Laurent Ménard, 43 ans, a installé son chantier de charpente navale en 2011 au bord de la Petite Rivière dans une ancienne civellerie. Devant l’atelier, une flottille hétéroclite surgit de la verdure. Cachée par les peupliers, on devine la silhouette massive d’une ancienne vedette à passagers du golfe du Morbihan, la Pimpante, qui ne porte plus très bien son nom. Quelques mètres plus loin, un sloup, Jack, impeccablement entretenu, et enfin Providence, un chaland traditionnel surmonté d’une cabane en bois, à bord duquel habitent Laurent et sa compagne. Les 5 degrés de gîte à basse mer n’ont pas gêné Cléon, leur fils de 3 ans, pour apprendre à marcher. Qu’elles flottent ou non, les maisons racontent toujours des histoires. Par la fenêtre ovale de celle-ci, on aperçoit un minuscule modèle réduit. C’est un cotre, le Sophan. Après la vedette, l’élégant voilier et l’étonnante péniche, c’est comme si on avait atteint la plus petite pièce d’une poupée russe, celle sur laquelle on s’attarde pour la regarder de plus près.

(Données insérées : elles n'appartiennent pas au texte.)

Gene lists read by software from the paper's tables and supplementary files (Rummagene). Names were converted to human gene symbols, whatever the organism studied; row order is not kept.

Genes (22): AGT, BRINP3, CAMK4, CDH20, CLVS2, CSPG5, F3, GABRA5, ISLR2, ITPKC, NCAN, OCLN, SLC8A2, SNCG, SPHKAP, SYCP1, TGM4, TMEM59L, TRARG1, TRPM2, WDCP, WNT8B
Column: mmc1.xlsx-Table_S10-Unnamed_1

Paper: PMC13594878
Paper: PMC2757650
Gene lists read by software from the paper's tables and supplementary files (Rummagene). Names were converted to human gene symbols, whatever the organism studied; row order is not kept.

Column: v1.xml-Table_2-Unnamed_3
Genes (5): PADI4, PTPN22, STAT4, HLA-DRB1, CTLA4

"Patrick, Thalassa et Le Chasse-Marée, c'est ça qui m'a sauvé!"
Le Sophan est le premier bateau sur lequel Laurent a mis les pieds, lui, le petit Nantais que rien ne prédestinait à une vie maritime. Ce cotre à corne, construit au Bono, appartenait à Patrick Le Masson, un amoureux d’accordéon, de poésie et de coques en bois. À 10 ans, Laurent fuit la mélancolie de la maison familiale et passe six jours sur sept chez ce père adoptif, que le diabète a rendu malvoyant. Il y trouve un refuge et des ingrédients pour rêver sa vie. Les Le Masson vivent à bord d’un ancien bateau-lavoir avec leur fille, Julie. De 1968 à 1978, leur péniche, aménagée en cabaret sur l’Erdre, a accueilli Mouloudji, Gilles Servat, Alan Stivell ou Félix Leclerc. Désormais reconverti en habitation aux allures de cabinet de curiosités, le Bateau-Lavoir abrite une bibliothèque bien fournie. On y trouve notamment tous les exemplaires du Chasse-Marée et les Ar Vag, que Laurent consulte avec avidité.
L’été, Patrick Le Masson embarque Laurent à bord du Sophan pour des virées en Bretagne. « La fête, la musique, la mer… Ça me faisait complètement vibrer cet univers. Quand t’es gamin, qu’on te met là-dessus, c’est trop beau ! » Sur le pont de ce voilier, Laurent grandit et apprend vite. Avec les années et la maladie qui gagne du terrain, Patrick a de plus en plus besoin de ce second bien amariné pour naviguer. « Il m’a donné sa confiance. Patrick, Thalassa et Le Chasse-Marée, c’est ça qui m’a sauvé ! » De ce mentor, Laurent a gardé une ligne directrice indélébile : l’envie de remettre des bateaux dans les ports, de leur retrouver une utilité, d’en faire des outils au service de la convivialité et de la culture. Il partage aussi la vie de Julie, sa fille, mais c’est une autre histoire (lire encadré).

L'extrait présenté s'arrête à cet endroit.